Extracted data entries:
Photosynthesis > photophosphorylation > linear electron flow > ferredoxin-NADP reductase (FNR) activity
Cenchrus purpureus, MapMan bin assignment (PLAZA 5.0)

Identifier: 1.1.5.2
Parent terms: is a Photosynthesis > photophosphorylation > linear electron flow
Child terms with annotated genes: Photosynthesis > photophosphorylation > linear electron flow > ferredoxin-NADP reductase (FNR) activity > ferredoxin-NADP oxidoreductase (4); Photosynthesis > photophosphorylation > linear electron flow > ferredoxin-NADP reductase (FNR) activity > FNR membrane-tethering (4); Photosynthesis > photophosphorylation > linear electron flow > ferredoxin-NADP reductase (FNR) activity > FNR-regulatory protein (LIR1) (2)

Photosynthesis > photophosphorylation > linear electron flow > ferredoxin-NADP reductase (FNR) activity > ferredoxin-NADP oxidoreductase (4):
- GWHGAORA014835
- GWHGAORA024215
- GWHGAORA057914
- GWHGAORA059670

Photosynthesis > photophosphorylation > linear electron flow > ferredoxin-NADP reductase (FNR) activity > FNR membrane-tethering (4):
- GWHGAORA059093
- GWHGAORA010535
- GWHGAORA010501
- GWHGAORA016089

Photosynthesis > photophosphorylation > linear electron flow > ferredoxin-NADP reductase (FNR) activity > FNR-regulatory protein (LIR1) (2):
GWHGAORA033226, GWHGAORA041745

> [Task objective]:
Above are the records; reproduce all of them exactly.

> [Solution to this problem]:
Photosynthesis > photophosphorylation > linear electron flow > ferredoxin-NADP reductase (FNR) activity
Cenchrus purpureus, MapMan bin assignment (PLAZA 5.0)

Identifier: 1.1.5.2
Parent terms: is a Photosynthesis > photophosphorylation > linear electron flow
Child terms with annotated genes: Photosynthesis > photophosphorylation > linear electron flow > ferredoxin-NADP reductase (FNR) activity > ferredoxin-NADP oxidoreductase (4); Photosynthesis > photophosphorylation > linear electron flow > ferredoxin-NADP reductase (FNR) activity > FNR membrane-tethering (4); Photosynthesis > photophosphorylation > linear electron flow > ferredoxin-NADP reductase (FNR) activity > FNR-regulatory protein (LIR1) (2)

Photosynthesis > photophosphorylation > linear electron flow > ferredoxin-NADP reductase (FNR) activity > ferredoxin-NADP oxidoreductase (4):
- GWHGAORA014835
- GWHGAORA024215
- GWHGAORA057914
- GWHGAORA059670

Photosynthesis > photophosphorylation > linear electron flow > ferredoxin-NADP reductase (FNR) activity > FNR membrane-tethering (4):
- GWHGAORA059093
- GWHGAORA010535
- GWHGAORA010501
- GWHGAORA016089

Photosynthesis > photophosphorylation > linear electron flow > ferredoxin-NADP reductase (FNR) activity > FNR-regulatory protein (LIR1) (2):
GWHGAORA033226, GWHGAORA041745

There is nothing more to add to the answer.